On Tue, Nov 3, 2009 at 12:02 PM, Philippos Apolinarius
<[email protected]> wrote:
> 1 --- The program must be implemented using arrays.
> Update must be done in place, in order to minimize use of the garbage 
> collector.
>  I have used Data.Array.IO, but I guess that  Data.Array.ST is better. Is it 
> easy to
> rewrite the program in order to use DataArray.ST?

It should be pretty easy as long as the rest is pure; ST is a subset
of I/O that deals with algorithms that have mutable variables/arrays
but no observable side-effects.  ST safely guarantees that no
side-effects escape to somewhere they can be observed through a clever
type-system trick.

> 2 --  I liked very much the forM_ monad.
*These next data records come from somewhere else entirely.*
D-Glutamine and D-glutamate metabolism in Lachnoanaerobaculum umeaense
Subsystem of 617123.56 (emmamglass/ProbioticsAndWomensHealth), a genome-scale metabolic model of Lachnoanaerobaculum umeaense. It holds 3 reactions and 3 genes.
The model file names no subsystems; reactions are grouped by the subsystem or pathway that their identifiers have in BiGG, VMH, KEGG or MetaCyc.

1. UDP-N-acetylmuramate:L-alanine ligase (ADP-forming), EC 6.3.2.8
   UDP-MurNAc + ATP + L-Alanine → ADP + Phosphate + H+ + UDP-N-acetylmuramoyl-L-alanine  (cytosol)
   Genes: lua:D4A81_03095

2. UDP-N-acetylmuramoyl-L-alanine:D-glutamate ligase(ADP-forming), EC 6.3.2.9
   UDP-N-acetylmuramoyl-L-alanine + D-Glutamate + ATP → UDP-N-acetylmuramoyl-L-alanyl-D-glutamate + ADP + Phosphate + H+  (cytosol)
   Genes: lua:D4A81_08605

3. Glutamate Racemase, EC 5.1.1.3
   L-Glutamate ⇌ D-Glutamate  (cytosol)
   Genes: lua:D4A81_12315

Genes: lua:D4A81_08605, lua:D4A81_03095, lua:D4A81_12315
Vibrio_splendidus_S43_bc38__testmultiplegenomes_RAST_fbamodel_SEED_model (TheMEMOLab/SalmonMicrobialGenomeAtlas_SMGA): Taurine and hypotaurine metabolism
Organism: Vibrio splendidus
3 reactions and 5 genes.
The model file names no subsystems; reactions are grouped by the subsystem or pathway that their identifiers have in BiGG, VMH, KEGG or MetaCyc.

1. ATP:acetate phosphotransferase (rxn00225_c0), EC 2.7.2.1, 2.7.2.15
   ATP + Acetate ⇌ ADP + Acetylphosphate  (cytosol_0)
   Genes: Vibrio_splendidus_S43_bc38__testmultiplegenomes.RAST.CDS.996 or Vibrio_splendidus_S43_bc38__testmultiplegenomes.RAST.CDS.4757

2. acetyl CoA phosphate acetyltransferase (rxn00173_c0), EC 2.3.1.8
   Phosphate + Acetyl-CoA ⇌ CoA + Acetylphosphate  (cytosol_0)
   Genes: Vibrio_splendidus_S43_bc38__testmultiplegenomes.RAST.CDS.995 or Vibrio_splendidus_S43_bc38__testmultiplegenomes.RAST.CDS.4652

3. acetyl phosphate sulfite S acetyltransferase acyl phosphate hydrolysing 2 oxoethyl forming (rxn03923_c0), EC 2.3.3.15
   Phosphate + Sulfoacetaldehyde ⇌ Sulfite + Acetylphosphate  (cytosol_0)
   Genes: Vibrio_splendidus_S43_bc38__testmultiplegenomes.RAST.CDS.4656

I wonder if there is an accumulating 
> monad that play the role of a program like leftSide.

forM_ is just a function; it works for all monads.  Probably just a
terminology error?

> 3 -- Clean program almost double its speed, if one uses strictness 
> annotations. Is it possible to use similar anotations for Haskell?
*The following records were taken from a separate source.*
# Protein modification > phosphorylation > CAMK protein kinase superfamily > protein kinase (CCaMK)

Organism: Coffea canephora
Source: MapMan bin assignment (PLAZA 5.0)

Genes assigned to this bin (1):
- Cc08_g09570

Identifier: 18.4.5.8
Parent terms: is a Protein modification > phosphorylation > CAMK protein kinase superfamily
Multi antimicrobial extrusion protein: G8Z0F7_SOLTU, M0ZP00_SOLTU, M0ZPW1_SOLTU, M0ZPW3_SOLTU, M0ZPW5_SOLTU, M0ZTZ6_SOLTU, M0ZV31_SOLTU, M0ZZJ1_SOLTU, M0ZZR3_SOLTU, M1A588_SOLTU, M1A7G4_SOLTU, M1ABI2_SOLTU, M1AEZ0_SOLTU, M1AGW5_SOLTU, M1AJ00_SOLTU, M1AQ53_SOLTU, M1ARH2_SOLTU, M1ASS8_SOLTU, M1AVC8_SOLTU, M1AXL2_SOLTU, M1BAG6_SOLTU, M1BBP2_SOLTU, M1BJ30_SOLTU, M1BLL6_SOLTU, M1BLL7_SOLTU, M1BNB7_SOLTU, M1BR38_SOLTU, M1BTL0_SOLTU, M1BVS8_SOLTU, M1BVW2_SOLTU, M1BVY9_SOLTU, M1BWU6_SOLTU, M1BWU7_SOLTU, M1BWV0_SOLTU, M1C6L0_SOLTU, M1C8E3_SOLTU, M1CCE7_SOLTU, M1CD03_SOLTU, M1CMH6_SOLTU, M1CXN4_SOLTU, M1CZ14_SOLTU, M1D330_SOLTU, M1D5R4_SOLTU, UPTG1
MatE, and VDE lipocalin domain: G8Z0F7_SOLTU, M0ZP00_SOLTU, M0ZPW1_SOLTU, M0ZPW3_SOLTU, M0ZPW5_SOLTU, M0ZTZ6_SOLTU, M0ZV31_SOLTU, M0ZZJ1_SOLTU, M0ZZR3_SOLTU, M1A588_SOLTU, M1A7G4_SOLTU, M1ABI2_SOLTU, M1AJ00_SOLTU, M1AQ53_SOLTU, M1ARH2_SOLTU, M1ASS8_SOLTU, M1AXL2_SOLTU, M1BAG6_SOLTU, M1BBP2_SOLTU, M1BJ30_SOLTU, M1BLL6_SOLTU, M1BNB7_SOLTU, M1BR38_SOLTU, M1BTL0_SOLTU, M1BVS8_SOLTU, M1BVW2_SOLTU, M1BVY9_SOLTU, M1BWU6_SOLTU, M1BWU7_SOLTU, M1BWV0_SOLTU, M1C6L0_SOLTU, M1C8E3_SOLTU, M1CCE7_SOLTU, M1CMH6_SOLTU, M1CXN4_SOLTU, M1CZ14_SOLTU, M1D330_SOLTU, M1D5R4_SOLTU, UPTG1
Multi antimicrobial extrusion protein: M0ZP00_SOLTU, M0ZPW1_SOLTU, M0ZPW3_SOLTU, M0ZPW5_SOLTU, M0ZTZ6_SOLTU, M0ZV31_SOLTU, M0ZZJ1_SOLTU, M0ZZR3_SOLTU, M1A588_SOLTU, M1A7G4_SOLTU, M1AJ00_SOLTU, M1AQ53_SOLTU, M1ARH2_SOLTU, M1ASS8_SOLTU, M1AXL2_SOLTU, M1BAG6_SOLTU, M1BJ30_SOLTU, M1BLL6_SOLTU, M1BNB7_SOLTU, M1BR38_SOLTU, M1BTL0_SOLTU, M1BVS8_SOLTU, M1BVW2_SOLTU, M1BVY9_SOLTU, M1BWU6_SOLTU, M1BWU7_SOLTU, M1BWV0_SOLTU, M1C8E3_SOLTU, M1CCE7_SOLTU, M1CMH6_SOLTU, M1CXN4_SOLTU, M1CZ14_SOLTU, M1D330_SOLTU, M1D5R4_SOLTU
MatE, and VDE lipocalin domain: M0ZP00_SOLTU, M0ZPW5_SOLTU, M0ZTZ6_SOLTU, M0ZV31_SOLTU, M0ZZJ1_SOLTU, M0ZZR3_SOLTU, M1A588_SOLTU, M1A7G4_SOLTU, M1AJ00_SOLTU, M1AQ53_SOLTU, M1ARH2_SOLTU, M1ASS8_SOLTU, M1AXL2_SOLTU, M1BAG6_SOLTU, M1BJ30_SOLTU, M1BLL6_SOLTU, M1BR38_SOLTU, M1BVS8_SOLTU, M1BVW2_SOLTU, M1BVY9_SOLTU, M1BWU7_SOLTU, M1BWV0_SOLTU, M1C8E3_SOLTU, M1CCE7_SOLTU, M1CMH6_SOLTU, M1CZ14_SOLTU, M1D330_SOLTU, M1D5R4_SOLTU
MatE, and VDE lipocalin domain: M0ZP00_SOLTU, M0ZPW5_SOLTU, M0ZTZ6_SOLTU, M0ZV31_SOLTU, M0ZZJ1_SOLTU, M0ZZR3_SOLTU, M1A588_SOLTU, M1A7G4_SOLTU, M1AJ00_SOLTU, M1AQ53_SOLTU, M1ARH2_SOLTU, M1ASS8_SOLTU, M1AXL2_SOLTU, M1BLL6_SOLTU, M1BVS8_SOLTU, M1BVW2_SOLTU, M1BVY9_SOLTU, M1C8E3_SOLTU, M1CCE7_SOLTU, M1CMH6_SOLTU, M1CZ14_SOLTU, M1D330_SOLTU, M1D5R4_SOLTU
Mixed, incl. VDE lipocalin domain, and Multi antimicrobial extrusion protein DinF-like: M0ZP00_SOLTU, M0ZTZ6_SOLTU, M0ZV31_SOLTU, M0ZZR3_SOLTU, M1A7G4_SOLTU, M1AJ00_SOLTU, M1AQ53_SOLTU, M1ARH2_SOLTU, M1ASS8_SOLTU, M1BLL6_SOLTU, M1BVS8_SOLTU, M1BVW2_SOLTU, M1BVY9_SOLTU, M1D330_SOLTU
VDE lipocalin domain: M0ZZR3_SOLTU, M1AQ53_SOLTU, M1BVS8_SOLTU, M1BVW2_SOLTU, M1D330_SOLTU
Multi antimicrobial extrusion protein DinF-like, and Multidrug and toxic compound extrusion family, eukaryotic: M0ZP00_SOLTU, M0ZTZ6_SOLTU, M0ZV31_SOLTU, M1AJ00_SOLTU, M1ARH2_SOLTU, M1ASS8_SOLTU
Multi antimicrobial extrusion protein: M0ZPW5_SOLTU, M1AXL2_SOLTU, M1C8E3_SOLTU, M1CCE7_SOLTU, M1CMH6_SOLTU, M1CZ14_SOLTU, M1D5R4_SOLTU
Peptidyl-diphthamide metabolic process, and Elongator holoenzyme complex: M0ZT64_SOLTU, M0ZTG0_SOLTU, M0ZWR5_SOLTU, M1A0N5_SOLTU, M1A4Y0_SOLTU, M1A6T5_SOLTU, M1A830_SOLTU, M1ATJ6_SOLTU, M1B1R2_SOLTU, M1B833_SOLTU, M1B885_SOLTU, M1BBW4_SOLTU, M1BEB0_SOLTU, M1BND0_SOLTU, M1BND1_SOLTU, M1C5Y0_SOLTU, M1C9F9_SOLTU, M1CBT0_SOLTU, M1CE80_SOLTU, Expp1, M1CQG5_SOLTU, M1CR77_SOLTU, M1D3W8_SOLTU, M1DBU2_SOLTU, M1DCM3_SOLTU, M1DUD0_SOLTU
Elongator holoenzyme complex, and Class A/1 (Rhodopsin-like receptors): M0ZT64_SOLTU, M1A4Y0_SOLTU, M1A830_SOLTU, M1B1R2_SOLTU, M1B833_SOLTU, M1B885_SOLTU, M1BBW4_SOLTU, M1C5Y0_SOLTU, M1C9F9_SOLTU, M1CBT0_SOLTU, M1CE80_SOLTU, M1D3W8_SOLTU, M1DBU2_SOLTU, M1DCM3_SOLTU, M1DUD0_SOLTU
Mixed, incl. Galactolipase activity, and Zinc chaperone CobW-like, C-terminal: B13G_29, M0ZZP9_SOLTU, M1AC69_SOLTU, M1BA57_SOLTU, M1BA58_SOLTU, M1BHP7_SOLTU, M1CR98_SOLTU, M1D5V9_SOLTU
Elongator holoenzyme complex: M0ZT64_SOLTU, M1A4Y0_SOLTU, M1B833_SOLTU, M1B885_SOLTU, M1BBW4_SOLTU, M1C5Y0_SOLTU, M1C9F9_SOLTU, M1CE80_SOLTU, M1D3W8_SOLTU, M1DCM3_SOLTU
Mixed, incl. S-type anion channel, and Cellular response to carbon dioxide: M0ZPT5_SOLTU, M0ZXA7_SOLTU, M0ZXF5_SOLTU, M1AFS9_SOLTU, M1APQ2_SOLTU, M1AY13_SOLTU, M1BDW1_SOLTU, M1BHE0_SOLTU, M1BJ29_SOLTU, M1BRN7_SOLTU, M1BVX5_SOLTU, M1BWB9_SOLTU, M1C6A6_SOLTU, M1CFI6_SOLTU, M1CTK3_SOLTU, M1D0Q8_SOLTU, M1D7G8_SOLTU
Response to carbon dioxide, and Protein unc-13 homologue: M0ZXA7_SOLTU, M1BHE0_SOLTU, M1BVX5_SOLTU, M1BWB9_SOLTU, M1C6A6_SOLTU, M1CFI6_SOLTU
Voltage-dependent anion channel, and Potassium transporter: M1AFS9_SOLTU, M1AY13_SOLTU, M1BDW1_SOLTU, M1D0Q8_SOLTU, M1D7G8_SOLTU
Elongator holoenzyme complex: M0ZT64_SOLTU, M1B833_SOLTU, M1BBW4_SOLTU, M1C5Y0_SOLTU, M1C9F9_SOLTU
Mixed, incl. Pentatricopeptide repeat-containing protein PPR5-like, and LEAF RUST 10 DISEASE-RESISTANCE LOCUS RECEPTOR-LIKE PROTEIN KINASE-like 1.1/1.2/1.3/1.4/1.5: M0ZPJ8_SOLTU, Osm, M0ZU41_SOLTU, M1AW16_SOLTU, M1AZN6_SOLTU, M1BIR2_SOLTU, M1BJF2_SOLTU, M1BJF4_SOLTU, M1BZ87_SOLTU, M1CPY0_SOLTU, M1DDK5_SOLTU, M1DEG5_SOLTU, ICID_SOLTU
LEAF RUST 10 DISEASE-RESISTANCE LOCUS RECEPTOR-LIKE PROTEIN KINASE-like 1.1/1.2/1.3/1.4/1.5, and Potato inhibitor I family: M0ZPJ8_SOLTU, Osm, M1AZN6_SOLTU, M1DDK5_SOLTU, ICID_SOLTU
Pentatricopeptide repeat-containing protein PPR5-like, and Multidrug and toxic compound extrusion family, eukaryotic: M0ZU41_SOLTU, M1AW16_SOLTU, M1BJF2_SOLTU, M1CPY0_SOLTU, M1DEG5_SOLTU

Yes.  The common ways to do this are to use ! annotations in data
structures, like so:

] data Foo s = Foo !Int !Int !(STArray s (Int,Int) Double)

You also can use seq and/or $! to guide the evaluation order of your
expressions:

   x <- readArray a (1,1)
   writeArray a (1,1) $! (x+1)   -- forces x+1 to evaluate instead of
writing a thunk.

If you really care about speed, you probably want to look into
STUArrays; these store unboxed values and should be about as fast as a
C array.

Now to the stylistic comments:

You can use guards better to not repeat yourself so often:

> prtSol i n1 arr | i < 1= return ()
> prtSol i n1 arr= do
>     b <- readArray arr (i, n1)
>     putStr ((show b)++" ")
>     prtSol (i-1) n1 arr

becomes

] prtSol i n1 arr
]    | i < 1     = return ()
]    | otherwise = do
]       b <- readArray arr (i, n1)
]       putStr ((show b)++" ")
]       prtSol (i-1) n1 arr

Similarily:

> fillArray xs s (i, n) (j, m) arr |  i > n= return ()
> fillArray xs s (i,n) (j, m) arr | i==n && j>m= do

this branch doesn't need "do" because writeArray returns ()
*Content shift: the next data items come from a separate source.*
A KEGG organism pathway
Organism: Streptococcus viridans (Prokaryotes > Bacteria > Bacilli > Streptococcus)

Reactions
N-Acylsphingosine => Glucosylceramide. UDP-glucose + N-Acylsphingosine <=> UDP + Glucosylceramide (R01497, EC 2.4.1.80). Catalysed by ceramide glucosyltransferase: FNV0895 (NCTC3166_00973).
Lactosylceramide => Glucosylceramide. Lactosylceramide + H2O <=> Glucosylceramide + D-Galactose (R03355, EC 3.2.1.23). Catalysed by beta-galactosidase: bgaA (NCTC3166_01860).
Gangliotriaosylceramide-II3 sulfate => Lactosylceramide sulfate. Gangliotriaosylceramide-II3 sulfate + H2O <=> Lactosylceramide sulfate + N-Acetyl-D-galactosamine (R12963, EC 3.2.1.52). Catalysed by hexosaminidase: NCTC3166_00196, nagZ2 (NCTC3166_00360).
Globoside => alpha-D-Galactosyl-(1->4)-beta-D-galactosyl-(1->4)-beta-D-glucosyl-(1<->1)-ceramide. alpha-D-Galactosyl-(1->4)-beta-D-galactosyl-(1->4)-beta-D-glucosyl-(1<->1)-ceramide + N-Acetyl-D-galactosamine <=> Globoside + H2O (R04184, EC 3.2.1.52). Catalysed by hexosaminidase: NCTC3166_00196, nagZ2.
N-Acetyl-D-galactosaminyl-(N-acetylneuraminyl)-D-galactosyl-D-glucosylceramide => GM3. N-Acetyl-D-galactosaminyl-(N-acetylneuraminyl)-D-galactosyl-D-glucosylceramide + H2O <=> GM3 + N-Acetyl-D-galactosamine (R04586, EC 3.2.1.52). Catalysed by hexosaminidase: NCTC3166_00196, nagZ2.
GA2 => Lactosylceramide. GA2 + H2O <=> Lactosylceramide + N-Acetyl-D-galactosamine (R03492, EC 3.2.1.52). Catalysed by hexosaminidase: NCTC3166_00196, nagZ2.

The pathway described above: Sphingolipid metabolism - Streptococcus viridans
KEGG pathway svf00600
Class: Metabolism > Lipid metabolism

>   writeArray arr (i, j) s
>   return ()
> fillArray xs s (i, n) (j, m) arr | j > m  = do
>    writeArray arr (i, j) s
>    fillArray xs 0.0 (i+1, n) (1, m) arr
> fillArray (val:xs) s (i, n) (j, m) arr= do
>    writeArray arr (i, j) val
>    fillArray xs (s+val) (i, n) (j+1, m) arr

] fillArray xs s (i, n) (j, m) arr
]    | i > n= return ()
]    | i==n && j>m = writeArray arr (i, j) s
]    | j > m  = do
]       writeArray arr (i, j) s
]       fillArray xs 0.0 (i+1, n) (1, m) arr
]    | otherwise = do
]       writeArray arr (i, j) val
]       fillArray xs (s+val) (i, n) (j+1, m) arr

I'll let someone else show you how to build this into a fold.